Eamonn Mallie told GB News: “In my reporting days, the Queen only visited Unionist towns and cities across Northern Ireland.

“You would not get the Queen visiting nationalist areas per se. It just didn’t happen.

“Remember, there was a time when the IRA would have killed the Queen, if the opportunity arose, they would have killed her.

“They killed Earl Mountbatten, for example, such an important figure in the whole area of the royalty, so things have changed.”

He said: “Why have they changed? Because of the personalities of the Queen herself and Mary McAleese, the former president of Ireland.

“She was born and raised in the Ardoyne in North Belfast. When she met the Queen she was very much in our capacity as president of Ireland involved in reconciliation across the community in Northern Ireland, particularly under the auspices of her husband Martin.

“It was meeting with the Loyalists throughout her tenure of office in governance. And when Mary McAleese met the Queen, the Queen acknowledged that Mary McAleese was very much given to cross-community reconciliation.”

He added: “She invited the Queen to Dublin, when the Queen went to Dublin, it was a remarkable development.

“She spoke in Dublin Castle. She opened her remarks with ‘president and people’, it was remarkable the Queen’s speaking Irish – exemplary Irish at that, it wasn’t a broken Irish.

“And then she made remarkable remarks about the relationships with the peoples of these islands and the Irish and the British. She wished that people had done things differently.

“There was a sense it wasn’t quite an apology but it was an acknowledgement that we hurt each other and, of course, she spoke of the personal hurt.”

Mr Mallie said: “She obviously had in mind the death of Earl Mountbatten – and the other people who had lost their lives in the Troubles in Northern Ireland.

“She did three things in Dublin – remarkable. She went to the Garden of Remembrance, that’s where the people who fought to win Irish freedom were buried.

“Secondly, she went to Croke Park, the home of the Gaelic Athletic Association.

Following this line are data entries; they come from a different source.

Paper: PMC2492873
Gene lists read by software from the paper's tables and supplementary files (Rummagene). Names were converted to human gene symbols, whatever the organism studied; row order is not kept.

Column: 1471-2199-9-64.nxml--Gene_symbol
Caption: the two most commonly used software based methods: (1) geNorm [29] and (2) NormFinder [**3**]  Housekeeping gene rankings for each tissue state2 wk ligated + 3 day de-ligatedSDHAYWHAZARBPHPRTUBCACTB-GAPDH
Genes (6): ACTB, GAPDH, HPRT1, SDHA, UBC, YWHAZ
Source: Rummagene, which extracts columns of genes from supplementary tables. Genes are given as human symbols even where the study used another organism, and not in the table's order.

Genes (5): SLC2A1, SLC2A3, SLC38A1, SLC38A2, SLC38A4
Column: srep44803.nxml--mRNA
Caption: two isoforms of the glucose transporter family (Slc2a1/GLUT1 and Slc2a3/GLUT3) on GD14 and GD17 (**Table 2**)  Levels of placental amino acid and glucose transporters mRNA on GD14 and GD171GD14SNAT1SNAT2SNAT4GLUT1GLUT3

Paper: PMC5359620
Paper: PMC12472672
Source: Rummagene, which extracts columns of genes from supplementary tables. Genes are given as human symbols even where the study used another organism, and not in the table's order.

Column: molecules-30-03727.nxml-Table_2-Primer_Name
Genes (9): SLC27A4, ACAA2, ACADVL, CD36, CPT1A, FABP1, APOC3, PPARA, APOA4
Paper: PMC8850450
Gene lists read by software from the paper's tables and supplementary files (Rummagene). Names were converted to human gene symbols, whatever the organism studied; row order is not kept.

Column: 41419_2021_4210_MOESM1_ESM.docx-3-Gene
Caption: were excluded from this study. The clinical information of patients is shown in Table **S1**  supplemental materials
Genes (10): AGR2 ALDH1A1 CSGALNACT1 CTSH HGD KCNN4 PDZK1IP1 SERPINA1 TMC6 TMT1B
Paper: PMC11570797
Source: Rummagene, which extracts columns of genes from supplementary tables. Genes are given as human symbols even where the study used another organism, and not in the table's order.

Column: fimmu-15-1473145.nxml-Table_3-Gene_Name
Genes (196): PTPRD C10orf120 MDH1B CEP97 PTPRF PIK3R1 POGK ZNF493 OR2A25 EVPL PTEN SIL1 IL7R MEX3C ACVR1B TTN DNAH3 CFH KANSL1 ATM CHRDL1 PER3 ZNF556 AR PLEKHM3 SLC6A3 METTL21C ITPKA NEB TET2 ATP7B PYDC1 RELN BLM ZNF253 SEMA5A IRS1 MYO16 CTNNA1 GLB1L2 VASH1 ADAMTS1 SPHK2 PTPRT ARL14EPL ZMYM1 ARHGAP15 TNS1 CARMIL3 CPN2 PITPNM2 IRAG2 CLEC4D SIGLEC8 TIRAP KIF13A TMEM151A IL10RB ZBTB39 MALT1 LAMA5 PKHD1L1 PER2 NDUFS7 RWDD3 TREX2 ZNF395 GHRL ALG1L2 PPP1R8 HGF FERMT2 TEX13B DOCK4 ULK1 RUNX1 OR1I1 PTPRO TKTL2 TP53 LRRC18 PRICKLE4 AIFM3 GLT6D1 MCAM INTS13 HNRNPA1 RTN4RL2 AADAC SOX2 GLRA3 NOC3L CYP26B1 MMP17 DLGAP1 TARDBP ZNF362 ATP13A1 CYP2E1 ENTR1 SNX18 SLC25A47 GABRR1 PLEKHA4 KRT19 CILP2 PC TSC1 RECQL4 OR4K5 POLD1 NKX2-1 SDHA ZNF518B FAT1 GATA6 IQUB ALDH3B2 ASXL1 NEUROD1 SETD7 CXCR4 OR51M1 ANKRD12 LOXL4 FAT4 SLC34A3 SPRED1 CACNA1S RCSD1 LMO7 COMMD10 ZNF597 NCKAP5 GRM4 HERC3 USP31 SLC10A4 OR10K1 OR5H6 SMC6 OR5B2 PIK3CA DAPK1 TBX3 MOS RB1 LRTM3 TGM3 POM121L12 CD3G PFKFB3 GM2A NF1 BPIFB4 TNIP1 CCDC38 LAMA1 SHKBP1 ANKRD11 UTP25 RNF4 SASH1 APOB GPR83 THAP8 GGN BRI3BP CYP2A13 HCN1 MYO9B ALPK1 BHLHE22 AMER1 CDH16 MMP21 ADH6 VSIG10L SGMS1 ANKRD26 FMN1 FOXL2 NTRK3 BTNL3 CACHD1 FLT4 DNAH17 PTPRS PSG1 SETD1A DLGAP4 RCVRN PCDH20 CACNA1F SLC45A3 SLC26A9
Paper: PMC8085193
Gene lists read by software from the paper's tables and supplementary files (Rummagene). Names were converted to human gene symbols, whatever the organism studied; row order is not kept.

Column: 41598_2021_Article_88803.nxml--Gene_ID
Caption: between resolved and uninvolved healthy sites. Based upon existing data from cross-sectional human gingival transcriptomes**5**  Targeted biomarkers for periodontal lesion phases reported as diagnostic biomarkers for various inflammatory and non-inflammatory diseasesALOX12BCRNNCSF3RCXCL6CXCL8 (IL-8)ESM1HPGDMMP1NID1PXDNTFPITNFRSF19SERPINE2TLR4ADAM12KRT1MIR223MUC4NOX4PLATTEKHAS2CD36KYNUGREM1FPR3SERPINE1CEACAM8HGFNID2SELLSFRP4THBS1TREM1
Genes (104): AADAC, FPR3, RUBCNL, CYP4F3, DYSF, KRT24, EGR1, SULF1, PRR9, ALOXE3, RTP3, MSMO1, RGS18, LCE3C, KRT15, SFRP4, CD177, RPTN, ARSF, PLAT, ALAS2, PLAU, MTHFS, TENT5C, SERPINB13, CCDC9, MUC4, CXCL6, FAM178B, NOX4, NAIP, SERPINB5, BCAT1, ALOX12B, SELL, KLK5, KRT1, TFPI, SLC2A14, ADAM12, SERPINE2, SLAMF6, THBS1, NID1, KLHL6, HPGD, KRT10, HAS2, JCHAIN, LIPM, IL1B, TLR4, ZNF337, VWF, MZB1, NID2, TREM1, FOS, KRT75, AKR1C3, OR6K6, MMP1, TGM2, IL33, ADAMTS9, ESM1, CXCL8, WFDC12, TEK, TNFRSF19, KYNU, DSC1, CXCR1, PLAC8, SLC15A1, NLRP12, GREM1, BANK1, ESYT3, BLK, CD36, SIRPB1, SLC11A1, KRT76, CTSL, LILRA2, CSF3R, SPINK9, PXDN, PTGS2, CRNN, ODAM, GLI3, UTS2B, LST1, GSDMA, HGF, KRT8, ACTA2, TLR2, SERPINA3, COL4A2, CDSN, DRAM1

Column: 41598_2021_Article_88803.nxml--Gene_cluster
Genes (19): TNFRSF19, SLAMF6, PXDN, CSF3R, CXCL8, TFPI, HPGD, CRNN, KRT76, DRAM1, MMP1, DSC1, CD177, SIRPB1, ESM1, CXCL6, ALOX12B, SERPINE2, NID1

Column: 41598_2021_Article_88803.nxml--Unnamed_2
Genes (11): HAS2, MUC4, TEK, RUBCNL, PLAT, ADAM12, CTSL, TLR4, KRT1, BLK, NOX4

Column: 41598_2021_Article_88803.nxml--Unnamed_4
Genes (15): KYNU, CYP4F3, FPR3, CXCR1, KRT24, GREM1, COL4A2, CD36, DYSF, MZB1, EGR1, LST1, SERPINB5, PTGS2, SLC2A14

Column: 41598_2021_Article_88803.nxml--Unnamed_6
Genes (18): HGF, CDSN, BCAT1, CLDN10, TREM1, COL4A1, SERPINE1, SFRP4, NID2, SELL, TENT5C, ST6GALNAC4, COL15A1, LCE3C, TGM2, BANK1, CEACAM8, THBS1

Column: 41598_2021_Article_88803.nxml--Protein
Genes (32): CRNN, MUC4, PXDN, HPGD, NID2, TFPI, KYNU, HGF, CD36, GREM1, CEACAM8, PLAT, MMP1, SERPINE1, ADAM12, KRT1, SERPINE2, TREM1, TEK, NOX4, ALOX12B, TNFRSF19, CSF3R, SFRP4, SELL, THBS1, NID1, ESM1, CXCL6, HAS2, FPR3, TLR4
Paper: PMC4231100
Gene lists read by software from the paper's tables and supplementary files (Rummagene). Names were converted to human gene symbols, whatever the organism studied; row order is not kept.

Column: pone.0112784.pdf-2-Gene_Name
Genes (5): ACTB ADRA1A ADRA1B ADRA1D GAPDH
Column: tx400402j_si_004.xlsx-PS_down-Unnamed_8
Caption: tx400402j_si_004.xlsx
Genes (309): LUC7L ZNF302 PAPLN EGLN3 BPTF LPAR1 FBXL3 EEF1A1 ANKRD6 C3orf38 NSD2 PPOX SLC9B2 UNC5D FST XPO1 CSTF2T RBM33 THAP2 FBN1 ARID2 MAP2K6 CALD1 TPBG CCDC136 DPP7 SPAG9 CLEC18A ABCA5 ZNF451 COLGALT2 EFHC1 PCMTD1 GTF2IRD2 SPIN3 CA14 ZBTB35 RYR3 DUSP4 CNOT3 CNTNAP3 TCIM GPC6 PLPP5 ACRBP FAM174B CD47 ZEB1 CTPS2 SOX11 NOVA1 RSKR ZNF827 DKK1 PHYHD1 CCNT2 RAD52 MEX3B KMT5B PCDH18 KANSL1L CWC22 UBE3D CEP68 ASTN1 BCL2L11 TTC23L CADM4 SPON2 ZNF148 TCERG1 SGCB RASA2 CERK UQCC1 GNRH1 NCAN ARHGAP5 CLTRN ZBED8 KCNT2 IL1RAPL1 CAND1 PTK2 ZNF555 DENND1B PURG C1orf54 MTBP CREBRF PMS1 SCAF11 WDFY1 TRPM8 FEZ1 ZMYM2 EFS KIF13A ZMAT1 DCUN1D4 HNRNPR KCNB1 DHRSX NUMA1 RBM15 NPY2R RAP1GDS1 RDM1 BAZ2B LRRC34 C2orf68 RFX4 VSNL1 SSBP1 MFNG PPP1R3E ZNF207 CFAP91 AP5M1 SCARA3 SCCPDH CCAR1 RFFL KCNK10 GCNT1 ZFYVE16 CENPV ARHGEF4 TIGD4 ARNT2 ST7L EMX2 MSL3 CADPS ZKSCAN3 TLK2 TRERF1 CAPS2 ARGLU1 GOLGA1 C1QTNF12 EXT1 CBX5 MACROH2A1 PAMR1 ACTC1 GALNT10 GOSR2 SLC25A29 ST8SIA2 AGBL3 FARP1 CHI3L1 SYTL2 PBLD CNOT4 RFX3 RBBP4 FAM124A CYP4V2 DMAC2L ARHGEF40 ZBTB16 GARIN1B IST1 SOX3 KMT2A NKAIN4 ZNF785 RNF130 EGF STK32A ZNF385D PCDH17 WTAP CDK19 HNRNPU DDX17 DNALI1 MIER3 GPX7 ADSS2 PARP8 SHISAL1 MTHFD2L NRDE2 PPP1R9A HEPH SDK2 FAM219B AJUBA SYT11 FSBP RPL37 LRRC8B SORCS2 DHX57 ADAMTS20 NPR2 TTC23 ZNF397 SLC25A21 ZNF93 FXR1 FUBP1 PRUNE2 NF1 RIMKLB CREBZF KIAA1958 DPYSL3 DIPK1C DMRT3 ZNF219 CARD8 YPEL1 LRATD2 RPAIN ZBTB10 ZFP14 PHIP GPR27 FZD3 EPC1 DST ACTN3 MRTFB PPP1R17 NBPF1 MSI2 ARMCX4 P2RX4 SP5 CYP26A1 CPSF6 ZNF521 GRP C2CD2 ZBTB26 NOS2 SLC6A16 YLPM1 CASD1 TLK1 RTN1 CCDC102B STK38 TSPOAP1 MID1 LGI1 MSL1 SOX2 TARDBP ALG10B MFAP3L SPON1 ZBED11 CYTH2 GIT2 ARAP2 ANK2 EPM2AIP1 PCDHB6 TMEM218 TRA2A STAU2 TIGD1 PDCD4 DNAJC18 ZNF546 RBBP6 FJX1 CA11 TSPAN11 CUL3 TSC22D1 ZNF529 NAA38 EPHA4 LPAR4 SETD5 TMEM267 MT1M ZMYND11 PDLIM7 EID2B ILDR2 TMX3 NAALAD2 NAV1 LMO1 ODAD2 CNTNAP2 RUFY2 ZC3H12C AXL PNISR POU4F1 PROK2 FHOD3 FSD1L NLGN1 VAMP1 THAP9 TXNDC15 TRIM8 PGAP1 AR ATOH7

Column: tx400402j_si_004.xlsx-PS_down-Unnamed_9
Caption: tx400402j_si_004.xlsx
Genes (76): NBPF1 PAPLN C1orf53 PCDH17 SCCPDH CEP68 MICAL1 LRP2 DDX17 FZD5 PHYHD1 CYP4V2 TNFRSF19 ABCA5 NOVA1 LRATD2 PDLIM7 PGAP1 XPO1 KCNK10 SPIN3 ZBTB16 WDFY3 STK38 RBBP6 PNISR LRRN1 BAZ2B H2BC12L CERK TRA2A RASA2 DHRSX ZNF503 DIPK1C EFHC1 CCDC102B SMAD1 FHOD3 PBLD SULF1 DST FSD1L ANKRD6 FAM174B PTK2 RFX4 TRPC4 CNOT3 KIF13A RFFL CBX5 ILDR2 UBE3D DMAC2L ZBTB35 CDH8 BCL2L11 DHX57 ZMAT1 DENND1B PPOX CTNND2 H2BC5 CAND1 SCUBE3 KCNJ13 TTC23L SP5 MIER3 MEX3B IGDCC4 AP5M1 HESX1 ZKSCAN3 CYP26A1

Column: tx400402j_si_004.xlsx-PS_down-Unnamed_10
Caption: tx400402j_si_004.xlsx
Genes (390): FAM124A ZEB1 NR2E1 CWC22 ZMYM2 KCNB1 FYB2 PHIP CTPS2 ARNT2 RBBP4 SLC25A29 TTC23 NRIP3 ZNF397 BEST4 LRRC4 CREBRF ZNF827 SOX1 LMO3 ATOH7 CALD1 ZNF555 EFS ANKRD6 FZD3 MTBP GOLGA1 RBM24 SMOC1 GIT2 KANSL1L SCUBE2 WDFY1 ZNF529 CPSF6 SCAF11 PPP1R3E RAP1GDS1 CNOT4 TIGD1 AGBL3 HNRNPU AKAP9 SORCS2 LMO1 GLIS3 FNDC5 USP49 ZBED8 PURG DNALI1 LRRC3B TMEM74 ARHGAP5 FZD5 CRYBA4 CEMIP2 PCDHB7 PTX3 VCAM1 SDK2 ARAP2 CDH2 ZPLD1 IL1RAPL1 THAP9 KIF23 SCCPDH ZBED11 EMX2 NOS2 RPL37 ME3 NUMA1 SLC6A8 ARID2 KIF13A RSKR NPR2 STK32A PRUNE2 KIZ ARHGAP15 RAD52 CXCR4 GTF2IRD2 TSC22D1 RND2 AJUBA DRD4 PLPP5 CYTH2 TARDBP SLC6A16 CFAP91 TLK2 NF1 ZNF451 KMT5B WFIKKN1 SLC27A3 SCARA3 RASSF10 SOX11 HES5 RFX3 FEZ1 THAP2 CENPV FJX1 BPTF ZNF785 NRDE2 CARD8 DPYSL3 VAMP1 EGF CNTNAP3 GPX7 LGI1 FSBP NAV1 SPON2 ABCA5 ANOS1 MAK ARHGEF4 PRDM16 CNTNAP2 POU4F1 TRPC4 CNKSR2 TCIM ARX SCAF4 PITPNM3 CADM4 RIMKLB RBM33 RGMA MYCL NKAIN4 GALP PNISR NAALAD2 SPAG9 PARP8 DNAJC18 MAB21L2 HIF3A DPP7 TCERG1 C2orf68 HNRNPC FEZF2 CDK19 CAPS2 ST7L ZSCAN31 P2RX4 PAMR1 ACTC1 MRTFB AGBL2 ADAMTS20 RYR3 NLGN1 TMEM178A BCOR CSTF2T ERAP1 UQCC1 ZC3H12C SLC25A21 RBM15 MFNG SPON1 MT1M HS3ST3B1 ZNF207 TXNDC15 TMEM18 ZNF148 MSL1 DUSP4 CCNG2 CA11 RNF130 CCDC136 ZNF302 TBC1D30 PCDHB6 ATP9A CACHD1 KIAA1958 H2BC21 PLXNC1 ANK2 EID2B TSPOAP1 PCMTD1 ZNF219 FBXL3 FBXL14 UBE3D CLTRN SERPINF1 RTN1 SALL2 GCNT1 RDM1 C1QTNF12 SHISAL1 MID1 ECPAS AR ODAD2 ZBTB26 POU3F1 LPAR1 NPY2R C2CD2 MSI2 TMEM218 KMT2A GADD45G GPC3 TMEM267 KAT2B GARIN1B CNTN2 EXT1 HDAC9 EEF1A1 CREBZF NSD2 PMS1 TRIM8 YLPM1 RSPO2 ACTN3 ELP4 ADSS2 CD47 PPP1R17 STOX1 CA14 HEPH EGLN3 MFAP3L NCAN PCDH18 ARMCX4 STAU2 CNPY1 FARP1 STXBP4 CHI3L1 ZEB2 DMRT3 PCDHB4 GOSR2 SALL3 SFRP1 SYT11 HNRNPR NAA38 ZFYVE16 ALG10B CCKBR ACRBP MTHFD2L LRRC8B SIX3 ZNF385B BCO1 DENND11 MSL3 DCUN1D4 TRPM8 KCNH5 SALL4 DLL1 PGAP1 CLEC18A CLP1 SETD5 LCTL GRP RUFY2 SFRP2 AXL SP8 TRERF1 SNX25 FZD2 DST WTAP CTNND2 FBN1 MAP2K6 ZMYND11 ARGLU1 F2RL2 LUC7L C1orf54 CADPS SHISA2 FXR1 CAVIN3 SLC9B2 DKK1 FSD1L KCND2 PAX6 IST1 CCDC177 PDCD4 WNT5B GPR27 SOX3 GPLD1 NFATC4 SYTL2 KCNT2 DYNLT2 C3orf38 ST8SIA2 LIM2 ZBTB10 VSNL1 PROK2 LPAR4 MOSMO H2AC6 YPEL1 DAZL OTX2 GREB1L SSBP1 DLK1 RASA2 EPHA4 TSPAN11 H2BC12 RPAIN CCNT2 CA4 CASD1 ASTN1 TIGD4 C6orf141 ABHD14A SOX2 TMX3 COLGALT2 ZNF546 AGBL1 GNRH1 DENND1B SGCB EPM2AIP1 PRSS23 NKAIN3 MACROH2A1 TMEM88 TLK1 ZNF521 ZFP14 PPP1R9A UNC5D GPC6 MAMDC2 FAM219B ZNF385D FUBP1 CUL3 ZNF93 GALNT10 CCAR1 TOX3 STAT5B LRRC34 ARHGEF40 TPBG FST EPC1 CFAP210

Previously, in the 1920s, British soldiers and security services shot that particular ground up and a young man called Michael Hogan was shot dead.”

He added: “She did extraordinary things when she was in Dubli, extraordinary things, and that was not lost on the broad nationalist people.

“Flowing from that, people like Martin McGuinness realised they had made a big mistake by boycotting the Dublin Castle meeting and he took steps to find a pathway to acknowledge the Queen.

“When she was coming to Northern Ireland, engaged in that handshake, it was a remarkable moment in time and that’s why the mood has changed.

“I don’t think everybody is gone royalist in the nationalist community, no, but there’s a greater understanding.

“The Queen showed leadership and McGuinness and those people showed leadership as well.”